▽

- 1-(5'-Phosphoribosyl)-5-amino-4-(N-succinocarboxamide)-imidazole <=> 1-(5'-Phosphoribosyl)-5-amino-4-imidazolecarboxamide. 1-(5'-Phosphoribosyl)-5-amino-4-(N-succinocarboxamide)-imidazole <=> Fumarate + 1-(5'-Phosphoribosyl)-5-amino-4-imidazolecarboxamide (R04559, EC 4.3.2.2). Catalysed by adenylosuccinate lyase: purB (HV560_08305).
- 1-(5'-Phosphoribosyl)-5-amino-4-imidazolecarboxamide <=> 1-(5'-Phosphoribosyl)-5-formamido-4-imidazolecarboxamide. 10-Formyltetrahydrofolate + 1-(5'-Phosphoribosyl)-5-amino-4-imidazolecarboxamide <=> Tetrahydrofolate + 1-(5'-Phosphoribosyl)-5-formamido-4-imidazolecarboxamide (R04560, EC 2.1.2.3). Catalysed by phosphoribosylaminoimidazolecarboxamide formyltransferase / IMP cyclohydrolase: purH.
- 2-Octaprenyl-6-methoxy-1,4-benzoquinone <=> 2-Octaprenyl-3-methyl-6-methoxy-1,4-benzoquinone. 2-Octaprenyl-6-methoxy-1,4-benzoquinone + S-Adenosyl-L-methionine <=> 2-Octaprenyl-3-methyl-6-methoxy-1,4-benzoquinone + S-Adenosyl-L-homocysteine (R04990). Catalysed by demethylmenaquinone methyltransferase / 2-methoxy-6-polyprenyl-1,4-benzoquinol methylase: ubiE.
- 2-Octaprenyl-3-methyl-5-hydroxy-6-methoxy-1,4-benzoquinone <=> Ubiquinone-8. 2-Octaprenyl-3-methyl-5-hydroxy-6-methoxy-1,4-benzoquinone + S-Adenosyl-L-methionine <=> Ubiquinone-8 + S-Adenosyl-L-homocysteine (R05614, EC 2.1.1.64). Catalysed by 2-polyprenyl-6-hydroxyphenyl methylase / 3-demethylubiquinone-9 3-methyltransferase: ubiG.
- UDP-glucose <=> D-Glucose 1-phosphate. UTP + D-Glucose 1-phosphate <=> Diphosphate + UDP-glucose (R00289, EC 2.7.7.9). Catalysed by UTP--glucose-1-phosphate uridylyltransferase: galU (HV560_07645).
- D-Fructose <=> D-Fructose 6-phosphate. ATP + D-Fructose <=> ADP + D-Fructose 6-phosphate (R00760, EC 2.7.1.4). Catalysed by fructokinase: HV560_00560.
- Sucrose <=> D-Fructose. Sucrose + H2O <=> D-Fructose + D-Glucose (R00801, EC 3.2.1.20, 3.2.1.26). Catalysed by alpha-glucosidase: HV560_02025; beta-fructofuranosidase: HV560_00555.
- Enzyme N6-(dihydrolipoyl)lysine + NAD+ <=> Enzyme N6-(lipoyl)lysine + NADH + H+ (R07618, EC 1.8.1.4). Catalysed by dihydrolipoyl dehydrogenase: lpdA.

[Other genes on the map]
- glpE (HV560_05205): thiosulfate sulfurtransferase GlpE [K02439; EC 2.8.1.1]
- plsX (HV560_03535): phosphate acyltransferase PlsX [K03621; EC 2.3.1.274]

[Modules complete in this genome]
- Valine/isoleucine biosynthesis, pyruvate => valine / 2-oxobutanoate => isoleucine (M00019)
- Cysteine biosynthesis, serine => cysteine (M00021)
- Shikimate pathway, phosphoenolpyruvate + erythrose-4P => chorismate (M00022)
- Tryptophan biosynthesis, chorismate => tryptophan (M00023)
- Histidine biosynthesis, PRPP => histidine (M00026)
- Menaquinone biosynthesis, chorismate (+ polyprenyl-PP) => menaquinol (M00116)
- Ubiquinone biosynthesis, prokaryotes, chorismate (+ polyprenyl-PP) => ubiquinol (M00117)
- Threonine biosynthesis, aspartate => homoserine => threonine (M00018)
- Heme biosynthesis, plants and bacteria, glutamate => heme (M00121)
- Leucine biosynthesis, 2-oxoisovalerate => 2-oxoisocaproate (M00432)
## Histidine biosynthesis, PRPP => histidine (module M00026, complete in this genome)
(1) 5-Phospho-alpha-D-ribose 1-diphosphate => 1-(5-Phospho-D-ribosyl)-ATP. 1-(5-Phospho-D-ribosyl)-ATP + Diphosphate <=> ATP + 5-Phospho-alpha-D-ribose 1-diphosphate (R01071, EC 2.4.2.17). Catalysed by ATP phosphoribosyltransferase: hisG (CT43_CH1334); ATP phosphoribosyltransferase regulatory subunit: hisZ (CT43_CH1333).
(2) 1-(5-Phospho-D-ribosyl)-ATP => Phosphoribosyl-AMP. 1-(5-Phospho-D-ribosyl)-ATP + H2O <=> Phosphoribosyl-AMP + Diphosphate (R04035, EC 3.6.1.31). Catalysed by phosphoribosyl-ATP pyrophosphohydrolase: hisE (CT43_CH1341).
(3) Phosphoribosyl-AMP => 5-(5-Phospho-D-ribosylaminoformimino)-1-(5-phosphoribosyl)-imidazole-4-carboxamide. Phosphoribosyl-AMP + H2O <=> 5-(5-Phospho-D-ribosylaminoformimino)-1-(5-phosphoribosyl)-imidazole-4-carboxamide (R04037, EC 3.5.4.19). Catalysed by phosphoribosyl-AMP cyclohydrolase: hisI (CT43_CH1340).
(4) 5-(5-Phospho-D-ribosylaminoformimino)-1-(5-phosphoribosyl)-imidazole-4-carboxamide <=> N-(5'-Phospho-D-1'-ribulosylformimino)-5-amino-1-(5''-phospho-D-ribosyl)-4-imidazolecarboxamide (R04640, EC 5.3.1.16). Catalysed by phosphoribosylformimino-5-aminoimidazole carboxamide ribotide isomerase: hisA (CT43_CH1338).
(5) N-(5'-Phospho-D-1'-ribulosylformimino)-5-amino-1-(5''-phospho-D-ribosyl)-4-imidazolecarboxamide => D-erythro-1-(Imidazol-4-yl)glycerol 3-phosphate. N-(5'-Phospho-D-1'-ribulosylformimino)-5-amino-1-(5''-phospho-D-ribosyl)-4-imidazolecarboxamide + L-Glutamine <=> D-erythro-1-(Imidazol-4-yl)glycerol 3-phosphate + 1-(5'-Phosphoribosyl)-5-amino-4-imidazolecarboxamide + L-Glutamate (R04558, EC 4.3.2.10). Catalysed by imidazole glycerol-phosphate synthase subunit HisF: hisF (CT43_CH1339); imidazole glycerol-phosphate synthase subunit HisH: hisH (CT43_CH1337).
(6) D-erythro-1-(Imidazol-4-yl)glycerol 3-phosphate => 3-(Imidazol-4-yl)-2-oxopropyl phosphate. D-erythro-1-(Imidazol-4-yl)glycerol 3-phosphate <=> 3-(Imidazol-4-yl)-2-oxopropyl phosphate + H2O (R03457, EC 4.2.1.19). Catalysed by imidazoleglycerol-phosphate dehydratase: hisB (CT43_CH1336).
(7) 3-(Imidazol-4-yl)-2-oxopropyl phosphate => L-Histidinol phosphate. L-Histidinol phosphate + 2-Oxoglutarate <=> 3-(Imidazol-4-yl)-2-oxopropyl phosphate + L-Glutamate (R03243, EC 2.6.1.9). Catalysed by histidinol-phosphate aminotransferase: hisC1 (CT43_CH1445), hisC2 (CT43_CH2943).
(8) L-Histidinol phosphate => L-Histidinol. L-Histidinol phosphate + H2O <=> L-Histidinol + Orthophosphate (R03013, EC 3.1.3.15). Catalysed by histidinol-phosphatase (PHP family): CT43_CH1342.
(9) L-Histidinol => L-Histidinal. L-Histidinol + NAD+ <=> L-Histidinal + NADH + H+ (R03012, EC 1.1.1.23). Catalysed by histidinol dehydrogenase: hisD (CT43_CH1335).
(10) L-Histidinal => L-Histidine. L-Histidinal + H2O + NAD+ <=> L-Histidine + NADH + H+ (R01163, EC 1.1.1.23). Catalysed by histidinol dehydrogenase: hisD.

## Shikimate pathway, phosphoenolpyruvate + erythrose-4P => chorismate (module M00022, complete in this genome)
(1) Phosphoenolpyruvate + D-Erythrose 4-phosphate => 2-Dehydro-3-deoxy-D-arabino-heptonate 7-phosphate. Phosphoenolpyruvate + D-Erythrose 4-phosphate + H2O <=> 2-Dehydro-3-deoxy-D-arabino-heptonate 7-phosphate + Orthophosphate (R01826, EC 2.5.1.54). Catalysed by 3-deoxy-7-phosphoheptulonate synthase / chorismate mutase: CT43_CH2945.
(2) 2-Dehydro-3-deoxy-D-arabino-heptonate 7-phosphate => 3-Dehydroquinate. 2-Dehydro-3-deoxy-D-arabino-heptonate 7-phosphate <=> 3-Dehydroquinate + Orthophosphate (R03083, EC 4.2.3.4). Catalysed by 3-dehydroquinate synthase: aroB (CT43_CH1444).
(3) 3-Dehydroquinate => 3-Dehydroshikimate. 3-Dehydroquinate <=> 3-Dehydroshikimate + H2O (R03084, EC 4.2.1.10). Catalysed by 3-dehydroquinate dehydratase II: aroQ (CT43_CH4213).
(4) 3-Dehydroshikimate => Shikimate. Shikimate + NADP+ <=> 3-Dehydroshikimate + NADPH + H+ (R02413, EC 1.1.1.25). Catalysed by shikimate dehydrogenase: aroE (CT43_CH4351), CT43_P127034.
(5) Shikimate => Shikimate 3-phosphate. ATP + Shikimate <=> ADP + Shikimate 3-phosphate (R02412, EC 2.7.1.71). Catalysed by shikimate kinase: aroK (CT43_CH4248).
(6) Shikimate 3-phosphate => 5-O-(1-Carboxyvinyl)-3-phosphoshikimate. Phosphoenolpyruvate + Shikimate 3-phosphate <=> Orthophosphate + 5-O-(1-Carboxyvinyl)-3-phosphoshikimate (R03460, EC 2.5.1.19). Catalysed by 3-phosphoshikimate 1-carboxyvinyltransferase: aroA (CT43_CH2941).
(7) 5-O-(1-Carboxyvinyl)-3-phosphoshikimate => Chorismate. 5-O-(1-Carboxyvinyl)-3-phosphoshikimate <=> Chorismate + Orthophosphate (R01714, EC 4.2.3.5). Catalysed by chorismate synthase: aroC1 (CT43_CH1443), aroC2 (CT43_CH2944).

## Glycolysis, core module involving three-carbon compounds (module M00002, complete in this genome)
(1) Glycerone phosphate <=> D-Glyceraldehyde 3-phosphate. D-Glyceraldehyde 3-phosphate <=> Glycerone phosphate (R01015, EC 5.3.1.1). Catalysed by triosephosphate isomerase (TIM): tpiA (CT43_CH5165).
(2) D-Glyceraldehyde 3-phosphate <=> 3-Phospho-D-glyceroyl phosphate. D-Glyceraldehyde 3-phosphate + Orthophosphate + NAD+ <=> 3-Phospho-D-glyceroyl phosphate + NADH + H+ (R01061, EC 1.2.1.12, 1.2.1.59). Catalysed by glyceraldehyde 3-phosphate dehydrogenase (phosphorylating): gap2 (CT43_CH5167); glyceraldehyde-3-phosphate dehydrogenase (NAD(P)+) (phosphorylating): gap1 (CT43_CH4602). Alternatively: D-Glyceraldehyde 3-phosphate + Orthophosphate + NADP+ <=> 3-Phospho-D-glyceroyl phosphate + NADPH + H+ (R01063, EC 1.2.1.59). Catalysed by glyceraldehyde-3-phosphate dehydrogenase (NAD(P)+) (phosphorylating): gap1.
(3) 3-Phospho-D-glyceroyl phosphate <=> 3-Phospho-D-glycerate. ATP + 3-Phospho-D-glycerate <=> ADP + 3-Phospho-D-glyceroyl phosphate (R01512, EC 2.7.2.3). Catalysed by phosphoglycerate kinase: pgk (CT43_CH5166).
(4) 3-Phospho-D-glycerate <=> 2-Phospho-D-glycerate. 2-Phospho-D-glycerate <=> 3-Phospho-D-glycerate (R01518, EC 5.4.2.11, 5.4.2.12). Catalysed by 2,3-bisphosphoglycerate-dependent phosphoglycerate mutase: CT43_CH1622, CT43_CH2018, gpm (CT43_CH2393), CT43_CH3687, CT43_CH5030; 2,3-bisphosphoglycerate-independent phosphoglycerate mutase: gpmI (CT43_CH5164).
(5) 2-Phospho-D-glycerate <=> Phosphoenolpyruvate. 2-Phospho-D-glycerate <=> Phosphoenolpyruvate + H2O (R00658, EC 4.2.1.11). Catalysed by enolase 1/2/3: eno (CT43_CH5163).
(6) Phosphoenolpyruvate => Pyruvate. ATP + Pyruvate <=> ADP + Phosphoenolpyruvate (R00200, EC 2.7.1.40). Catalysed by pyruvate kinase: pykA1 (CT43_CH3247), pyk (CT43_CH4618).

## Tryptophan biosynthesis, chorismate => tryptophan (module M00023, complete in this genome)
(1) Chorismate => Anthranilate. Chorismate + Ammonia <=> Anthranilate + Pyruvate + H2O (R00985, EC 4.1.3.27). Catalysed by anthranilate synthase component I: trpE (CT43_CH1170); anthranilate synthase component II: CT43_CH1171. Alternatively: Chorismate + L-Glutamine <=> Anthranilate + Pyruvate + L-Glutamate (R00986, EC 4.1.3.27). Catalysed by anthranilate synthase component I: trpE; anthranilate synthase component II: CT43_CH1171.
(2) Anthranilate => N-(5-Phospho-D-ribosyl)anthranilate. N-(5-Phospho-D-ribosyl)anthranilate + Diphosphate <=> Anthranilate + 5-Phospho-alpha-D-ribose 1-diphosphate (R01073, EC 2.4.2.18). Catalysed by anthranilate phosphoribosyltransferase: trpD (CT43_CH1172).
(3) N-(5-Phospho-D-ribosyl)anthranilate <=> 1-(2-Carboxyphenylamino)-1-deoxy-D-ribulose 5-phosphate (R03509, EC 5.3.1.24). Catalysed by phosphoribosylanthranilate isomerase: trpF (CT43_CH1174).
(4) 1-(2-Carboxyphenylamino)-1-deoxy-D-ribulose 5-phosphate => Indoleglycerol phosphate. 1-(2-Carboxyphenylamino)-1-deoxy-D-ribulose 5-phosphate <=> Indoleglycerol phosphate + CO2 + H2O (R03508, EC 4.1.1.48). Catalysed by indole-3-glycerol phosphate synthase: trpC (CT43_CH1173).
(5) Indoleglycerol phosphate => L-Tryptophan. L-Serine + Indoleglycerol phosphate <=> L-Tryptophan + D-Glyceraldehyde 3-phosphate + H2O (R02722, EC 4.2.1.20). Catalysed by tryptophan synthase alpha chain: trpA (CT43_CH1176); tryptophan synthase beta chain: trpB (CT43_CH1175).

△

Return a word-for-word copy of the lines above from the one holding "(4) 3-Dehydroshikimate =>" through the one holding "(6) Shikimate 3-phosphate", with both of them included and nothing besides.

(4) 3-Dehydroshikimate => Shikimate. Shikimate + NADP+ <=> 3-Dehydroshikimate + NADPH + H+ (R02413, EC 1.1.1.25). Catalysed by shikimate dehydrogenase: aroE (CT43_CH4351), CT43_P127034.
(5) Shikimate => Shikimate 3-phosphate. ATP + Shikimate <=> ADP + Shikimate 3-phosphate (R02412, EC 2.7.1.71). Catalysed by shikimate kinase: aroK (CT43_CH4248).
(6) Shikimate 3-phosphate => 5-O-(1-Carboxyvinyl)-3-phosphoshikimate. Phosphoenolpyruvate + Shikimate 3-phosphate <=> Orthophosphate + 5-O-(1-Carboxyvinyl)-3-phosphoshikimate (R03460, EC 2.5.1.19). Catalysed by 3-phosphoshikimate 1-carboxyvinyltransferase: aroA (CT43_CH2941).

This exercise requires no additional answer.